◆ Exercise details:
Copy nothing but the lines below running from the line containing "(decarboxylating) | 2-methylpropionyl-ACP,isobutyryl-ACP" through the line containing "7-methyl-trans-oct-2-enoyl-ACPNAD+ oxidoreductase (A-specific)", both end lines included.

◆ Entries shown:

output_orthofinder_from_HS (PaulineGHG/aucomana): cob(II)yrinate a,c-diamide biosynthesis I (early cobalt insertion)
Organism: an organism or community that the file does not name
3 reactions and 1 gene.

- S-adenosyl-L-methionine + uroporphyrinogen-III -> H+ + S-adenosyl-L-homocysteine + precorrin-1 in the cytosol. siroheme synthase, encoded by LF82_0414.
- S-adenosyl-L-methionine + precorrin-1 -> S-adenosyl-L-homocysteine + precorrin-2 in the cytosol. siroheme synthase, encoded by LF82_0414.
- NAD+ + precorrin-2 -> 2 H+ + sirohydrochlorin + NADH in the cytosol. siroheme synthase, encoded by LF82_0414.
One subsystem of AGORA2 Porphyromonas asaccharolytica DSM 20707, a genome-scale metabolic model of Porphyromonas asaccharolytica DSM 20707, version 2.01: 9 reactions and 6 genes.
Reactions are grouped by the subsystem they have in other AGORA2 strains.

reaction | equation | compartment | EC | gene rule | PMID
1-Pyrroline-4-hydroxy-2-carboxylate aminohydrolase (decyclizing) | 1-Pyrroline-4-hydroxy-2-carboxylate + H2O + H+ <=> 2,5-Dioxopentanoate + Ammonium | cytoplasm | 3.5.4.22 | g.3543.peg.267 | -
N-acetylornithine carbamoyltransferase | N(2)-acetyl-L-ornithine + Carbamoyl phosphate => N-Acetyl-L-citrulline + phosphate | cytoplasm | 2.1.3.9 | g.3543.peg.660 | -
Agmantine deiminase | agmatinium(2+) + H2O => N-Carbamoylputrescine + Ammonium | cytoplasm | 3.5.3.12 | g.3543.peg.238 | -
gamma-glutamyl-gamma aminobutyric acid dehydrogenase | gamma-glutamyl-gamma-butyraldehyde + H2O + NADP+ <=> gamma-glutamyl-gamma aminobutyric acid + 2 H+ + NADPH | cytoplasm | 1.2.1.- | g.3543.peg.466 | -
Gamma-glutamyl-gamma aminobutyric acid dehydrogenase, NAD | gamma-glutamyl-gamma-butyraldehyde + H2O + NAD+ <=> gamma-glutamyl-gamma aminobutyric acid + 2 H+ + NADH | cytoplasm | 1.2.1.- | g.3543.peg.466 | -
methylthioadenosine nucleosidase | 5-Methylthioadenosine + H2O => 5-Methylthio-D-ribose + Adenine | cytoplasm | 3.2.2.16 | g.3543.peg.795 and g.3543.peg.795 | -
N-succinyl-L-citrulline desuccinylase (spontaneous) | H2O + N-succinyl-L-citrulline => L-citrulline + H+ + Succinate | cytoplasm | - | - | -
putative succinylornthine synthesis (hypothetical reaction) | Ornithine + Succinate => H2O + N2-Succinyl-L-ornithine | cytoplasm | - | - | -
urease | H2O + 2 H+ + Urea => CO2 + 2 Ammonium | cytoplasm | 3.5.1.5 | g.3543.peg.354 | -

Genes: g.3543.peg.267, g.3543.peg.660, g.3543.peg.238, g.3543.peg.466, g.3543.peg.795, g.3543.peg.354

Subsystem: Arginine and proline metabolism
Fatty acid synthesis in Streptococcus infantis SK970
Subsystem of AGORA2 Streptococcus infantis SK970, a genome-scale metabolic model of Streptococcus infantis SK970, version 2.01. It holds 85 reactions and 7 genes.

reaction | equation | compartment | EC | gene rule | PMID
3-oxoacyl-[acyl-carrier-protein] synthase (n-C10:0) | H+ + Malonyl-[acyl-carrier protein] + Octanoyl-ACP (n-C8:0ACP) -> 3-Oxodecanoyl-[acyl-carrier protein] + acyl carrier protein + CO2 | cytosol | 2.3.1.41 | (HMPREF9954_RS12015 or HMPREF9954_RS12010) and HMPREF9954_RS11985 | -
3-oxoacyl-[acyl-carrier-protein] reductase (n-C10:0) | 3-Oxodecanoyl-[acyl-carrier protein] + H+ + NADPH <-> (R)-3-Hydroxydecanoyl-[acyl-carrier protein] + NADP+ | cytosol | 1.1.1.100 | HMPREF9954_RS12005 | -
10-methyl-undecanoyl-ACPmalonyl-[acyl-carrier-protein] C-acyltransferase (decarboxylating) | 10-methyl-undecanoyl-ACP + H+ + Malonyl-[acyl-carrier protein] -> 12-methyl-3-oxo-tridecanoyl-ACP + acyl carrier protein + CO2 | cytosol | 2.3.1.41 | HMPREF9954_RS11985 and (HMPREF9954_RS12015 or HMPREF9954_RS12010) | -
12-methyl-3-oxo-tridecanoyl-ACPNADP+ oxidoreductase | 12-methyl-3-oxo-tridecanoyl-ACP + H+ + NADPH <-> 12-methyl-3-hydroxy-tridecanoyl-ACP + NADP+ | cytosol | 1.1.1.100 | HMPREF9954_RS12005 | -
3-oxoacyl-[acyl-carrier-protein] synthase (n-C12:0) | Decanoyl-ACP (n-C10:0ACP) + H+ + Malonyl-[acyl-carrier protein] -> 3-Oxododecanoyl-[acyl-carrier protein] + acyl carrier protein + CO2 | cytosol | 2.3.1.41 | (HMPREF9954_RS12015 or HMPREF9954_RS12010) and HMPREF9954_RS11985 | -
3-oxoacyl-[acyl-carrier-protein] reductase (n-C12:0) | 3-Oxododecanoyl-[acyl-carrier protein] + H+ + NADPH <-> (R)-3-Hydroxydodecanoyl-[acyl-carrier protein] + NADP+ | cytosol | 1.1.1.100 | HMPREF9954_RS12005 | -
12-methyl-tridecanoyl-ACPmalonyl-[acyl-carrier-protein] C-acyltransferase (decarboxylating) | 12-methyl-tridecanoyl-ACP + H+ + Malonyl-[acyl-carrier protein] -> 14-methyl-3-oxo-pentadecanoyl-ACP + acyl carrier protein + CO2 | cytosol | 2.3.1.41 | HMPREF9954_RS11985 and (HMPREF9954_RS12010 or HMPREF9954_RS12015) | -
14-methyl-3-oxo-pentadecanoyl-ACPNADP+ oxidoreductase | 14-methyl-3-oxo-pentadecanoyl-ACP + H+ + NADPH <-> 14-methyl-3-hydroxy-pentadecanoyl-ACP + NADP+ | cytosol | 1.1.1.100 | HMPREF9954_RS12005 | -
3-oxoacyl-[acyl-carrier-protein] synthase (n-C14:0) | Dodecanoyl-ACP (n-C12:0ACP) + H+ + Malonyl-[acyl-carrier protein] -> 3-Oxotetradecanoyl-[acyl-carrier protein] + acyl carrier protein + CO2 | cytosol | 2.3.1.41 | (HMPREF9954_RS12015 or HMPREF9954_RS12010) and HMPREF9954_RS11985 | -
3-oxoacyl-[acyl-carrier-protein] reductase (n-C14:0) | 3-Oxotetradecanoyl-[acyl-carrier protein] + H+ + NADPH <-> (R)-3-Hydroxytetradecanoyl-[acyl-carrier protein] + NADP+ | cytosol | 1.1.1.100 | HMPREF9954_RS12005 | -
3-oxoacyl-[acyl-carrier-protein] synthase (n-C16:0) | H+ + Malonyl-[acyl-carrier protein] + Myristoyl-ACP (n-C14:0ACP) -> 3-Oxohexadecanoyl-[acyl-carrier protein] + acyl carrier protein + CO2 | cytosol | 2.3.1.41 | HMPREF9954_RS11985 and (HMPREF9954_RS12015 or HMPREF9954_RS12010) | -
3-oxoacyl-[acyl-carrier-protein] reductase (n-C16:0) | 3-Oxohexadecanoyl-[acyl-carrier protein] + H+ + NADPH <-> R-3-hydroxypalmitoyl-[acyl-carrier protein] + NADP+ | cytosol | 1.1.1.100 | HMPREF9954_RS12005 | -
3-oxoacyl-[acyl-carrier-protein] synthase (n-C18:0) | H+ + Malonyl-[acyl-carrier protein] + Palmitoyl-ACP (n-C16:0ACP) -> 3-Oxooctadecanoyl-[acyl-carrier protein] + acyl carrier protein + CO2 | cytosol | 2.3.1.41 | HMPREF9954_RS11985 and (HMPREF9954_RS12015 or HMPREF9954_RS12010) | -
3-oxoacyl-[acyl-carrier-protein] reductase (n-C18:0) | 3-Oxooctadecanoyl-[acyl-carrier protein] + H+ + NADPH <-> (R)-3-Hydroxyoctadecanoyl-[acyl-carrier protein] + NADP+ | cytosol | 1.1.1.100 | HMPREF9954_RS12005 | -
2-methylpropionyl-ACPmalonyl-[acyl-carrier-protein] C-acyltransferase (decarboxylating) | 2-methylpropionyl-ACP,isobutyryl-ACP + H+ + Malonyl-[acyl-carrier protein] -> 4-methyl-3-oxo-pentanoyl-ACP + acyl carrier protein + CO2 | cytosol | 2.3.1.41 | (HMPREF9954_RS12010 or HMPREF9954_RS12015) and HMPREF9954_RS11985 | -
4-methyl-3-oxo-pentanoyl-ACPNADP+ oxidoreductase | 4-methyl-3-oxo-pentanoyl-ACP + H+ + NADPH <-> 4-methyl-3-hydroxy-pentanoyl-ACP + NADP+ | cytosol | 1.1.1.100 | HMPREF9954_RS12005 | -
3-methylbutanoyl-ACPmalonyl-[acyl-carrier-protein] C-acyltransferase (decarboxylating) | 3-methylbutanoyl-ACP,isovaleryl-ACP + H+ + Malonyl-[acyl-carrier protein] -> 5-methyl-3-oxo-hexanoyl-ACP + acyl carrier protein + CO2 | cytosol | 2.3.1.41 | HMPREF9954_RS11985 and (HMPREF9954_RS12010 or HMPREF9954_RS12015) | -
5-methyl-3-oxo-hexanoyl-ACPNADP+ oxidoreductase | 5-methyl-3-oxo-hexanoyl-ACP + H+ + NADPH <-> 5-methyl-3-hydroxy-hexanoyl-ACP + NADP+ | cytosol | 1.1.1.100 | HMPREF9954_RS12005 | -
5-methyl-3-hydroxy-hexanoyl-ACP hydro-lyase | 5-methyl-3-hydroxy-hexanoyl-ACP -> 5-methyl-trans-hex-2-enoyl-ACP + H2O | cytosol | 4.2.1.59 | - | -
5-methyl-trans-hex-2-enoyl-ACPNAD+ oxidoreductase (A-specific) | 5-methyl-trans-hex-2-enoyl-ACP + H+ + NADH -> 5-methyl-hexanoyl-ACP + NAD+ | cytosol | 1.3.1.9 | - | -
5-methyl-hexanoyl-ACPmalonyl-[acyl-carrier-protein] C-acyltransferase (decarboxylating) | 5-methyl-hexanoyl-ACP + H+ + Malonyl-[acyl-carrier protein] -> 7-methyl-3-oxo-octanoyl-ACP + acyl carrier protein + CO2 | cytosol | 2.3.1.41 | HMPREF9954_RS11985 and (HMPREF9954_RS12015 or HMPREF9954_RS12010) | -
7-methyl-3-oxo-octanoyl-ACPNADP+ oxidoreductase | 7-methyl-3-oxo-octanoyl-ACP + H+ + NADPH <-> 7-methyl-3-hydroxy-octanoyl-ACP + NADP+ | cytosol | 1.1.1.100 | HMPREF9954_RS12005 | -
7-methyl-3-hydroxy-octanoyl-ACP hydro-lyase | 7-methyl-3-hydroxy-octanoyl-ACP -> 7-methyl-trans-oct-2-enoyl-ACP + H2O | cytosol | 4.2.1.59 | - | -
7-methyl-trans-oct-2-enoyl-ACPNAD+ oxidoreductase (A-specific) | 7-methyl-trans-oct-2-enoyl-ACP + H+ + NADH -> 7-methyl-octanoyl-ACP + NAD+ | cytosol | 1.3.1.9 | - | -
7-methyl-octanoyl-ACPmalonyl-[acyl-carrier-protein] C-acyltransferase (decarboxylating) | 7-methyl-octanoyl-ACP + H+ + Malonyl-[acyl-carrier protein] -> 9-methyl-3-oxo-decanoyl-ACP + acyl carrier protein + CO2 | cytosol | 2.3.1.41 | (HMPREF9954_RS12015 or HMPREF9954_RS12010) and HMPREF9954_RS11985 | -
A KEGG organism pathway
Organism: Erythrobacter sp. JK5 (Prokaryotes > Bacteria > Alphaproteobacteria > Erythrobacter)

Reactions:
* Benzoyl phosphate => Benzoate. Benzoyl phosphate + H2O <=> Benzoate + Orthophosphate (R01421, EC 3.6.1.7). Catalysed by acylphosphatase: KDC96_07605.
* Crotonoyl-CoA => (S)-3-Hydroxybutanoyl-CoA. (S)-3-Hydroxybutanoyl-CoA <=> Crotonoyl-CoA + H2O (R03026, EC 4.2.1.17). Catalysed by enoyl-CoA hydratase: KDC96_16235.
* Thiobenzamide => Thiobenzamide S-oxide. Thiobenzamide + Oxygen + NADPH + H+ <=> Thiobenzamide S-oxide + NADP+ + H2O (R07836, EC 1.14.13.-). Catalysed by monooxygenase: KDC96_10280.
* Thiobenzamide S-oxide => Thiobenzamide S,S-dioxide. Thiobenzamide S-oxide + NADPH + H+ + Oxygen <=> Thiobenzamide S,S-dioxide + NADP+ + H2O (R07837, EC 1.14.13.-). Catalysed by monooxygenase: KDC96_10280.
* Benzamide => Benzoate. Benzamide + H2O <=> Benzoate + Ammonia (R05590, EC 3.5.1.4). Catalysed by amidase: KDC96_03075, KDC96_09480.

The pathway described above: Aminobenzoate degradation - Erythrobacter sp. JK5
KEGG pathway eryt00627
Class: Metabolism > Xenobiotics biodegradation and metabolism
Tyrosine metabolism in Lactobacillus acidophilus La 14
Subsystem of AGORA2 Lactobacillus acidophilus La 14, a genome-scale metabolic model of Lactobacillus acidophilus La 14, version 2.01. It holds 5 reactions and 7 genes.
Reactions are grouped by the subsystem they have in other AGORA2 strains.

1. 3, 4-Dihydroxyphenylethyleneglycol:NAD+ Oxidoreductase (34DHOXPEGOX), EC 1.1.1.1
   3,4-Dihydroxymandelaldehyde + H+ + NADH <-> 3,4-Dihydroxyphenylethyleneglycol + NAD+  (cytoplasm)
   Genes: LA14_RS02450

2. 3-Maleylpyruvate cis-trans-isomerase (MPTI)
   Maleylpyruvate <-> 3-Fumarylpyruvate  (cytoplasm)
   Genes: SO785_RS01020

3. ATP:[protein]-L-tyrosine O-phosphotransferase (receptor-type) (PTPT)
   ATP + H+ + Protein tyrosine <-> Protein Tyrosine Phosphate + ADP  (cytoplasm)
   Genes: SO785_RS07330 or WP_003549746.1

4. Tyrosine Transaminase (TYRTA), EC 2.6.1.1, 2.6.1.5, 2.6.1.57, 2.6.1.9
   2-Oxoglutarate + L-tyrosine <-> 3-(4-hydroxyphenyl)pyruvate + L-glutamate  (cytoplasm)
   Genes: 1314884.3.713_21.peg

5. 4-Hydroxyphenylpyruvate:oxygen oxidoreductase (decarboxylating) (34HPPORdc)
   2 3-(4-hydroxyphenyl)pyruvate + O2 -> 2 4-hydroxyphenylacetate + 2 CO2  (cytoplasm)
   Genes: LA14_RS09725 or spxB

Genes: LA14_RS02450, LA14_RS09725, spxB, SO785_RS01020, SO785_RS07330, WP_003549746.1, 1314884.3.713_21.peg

◆ Response for this exercise:
2-methylpropionyl-ACPmalonyl-[acyl-carrier-protein] C-acyltransferase (decarboxylating) | 2-methylpropionyl-ACP,isobutyryl-ACP + H+ + Malonyl-[acyl-carrier protein] -> 4-methyl-3-oxo-pentanoyl-ACP + acyl carrier protein + CO2 | cytosol | 2.3.1.41 | (HMPREF9954_RS12010 or HMPREF9954_RS12015) and HMPREF9954_RS11985 | -
4-methyl-3-oxo-pentanoyl-ACPNADP+ oxidoreductase | 4-methyl-3-oxo-pentanoyl-ACP + H+ + NADPH <-> 4-methyl-3-hydroxy-pentanoyl-ACP + NADP+ | cytosol | 1.1.1.100 | HMPREF9954_RS12005 | -
3-methylbutanoyl-ACPmalonyl-[acyl-carrier-protein] C-acyltransferase (decarboxylating) | 3-methylbutanoyl-ACP,isovaleryl-ACP + H+ + Malonyl-[acyl-carrier protein] -> 5-methyl-3-oxo-hexanoyl-ACP + acyl carrier protein + CO2 | cytosol | 2.3.1.41 | HMPREF9954_RS11985 and (HMPREF9954_RS12010 or HMPREF9954_RS12015) | -
5-methyl-3-oxo-hexanoyl-ACPNADP+ oxidoreductase | 5-methyl-3-oxo-hexanoyl-ACP + H+ + NADPH <-> 5-methyl-3-hydroxy-hexanoyl-ACP + NADP+ | cytosol | 1.1.1.100 | HMPREF9954_RS12005 | -
5-methyl-3-hydroxy-hexanoyl-ACP hydro-lyase | 5-methyl-3-hydroxy-hexanoyl-ACP -> 5-methyl-trans-hex-2-enoyl-ACP + H2O | cytosol | 4.2.1.59 | - | -
5-methyl-trans-hex-2-enoyl-ACPNAD+ oxidoreductase (A-specific) | 5-methyl-trans-hex-2-enoyl-ACP + H+ + NADH -> 5-methyl-hexanoyl-ACP + NAD+ | cytosol | 1.3.1.9 | - | -
5-methyl-hexanoyl-ACPmalonyl-[acyl-carrier-protein] C-acyltransferase (decarboxylating) | 5-methyl-hexanoyl-ACP + H+ + Malonyl-[acyl-carrier protein] -> 7-methyl-3-oxo-octanoyl-ACP + acyl carrier protein + CO2 | cytosol | 2.3.1.41 | HMPREF9954_RS11985 and (HMPREF9954_RS12015 or HMPREF9954_RS12010) | -
7-methyl-3-oxo-octanoyl-ACPNADP+ oxidoreductase | 7-methyl-3-oxo-octanoyl-ACP + H+ + NADPH <-> 7-methyl-3-hydroxy-octanoyl-ACP + NADP+ | cytosol | 1.1.1.100 | HMPREF9954_RS12005 | -
7-methyl-3-hydroxy-octanoyl-ACP hydro-lyase | 7-methyl-3-hydroxy-octanoyl-ACP -> 7-methyl-trans-oct-2-enoyl-ACP + H2O | cytosol | 4.2.1.59 | - | -
7-methyl-trans-oct-2-enoyl-ACPNAD+ oxidoreductase (A-specific) | 7-methyl-trans-oct-2-enoyl-ACP + H+ + NADH -> 7-methyl-octanoyl-ACP + NAD+ | cytosol | 1.3.1.9 | - | -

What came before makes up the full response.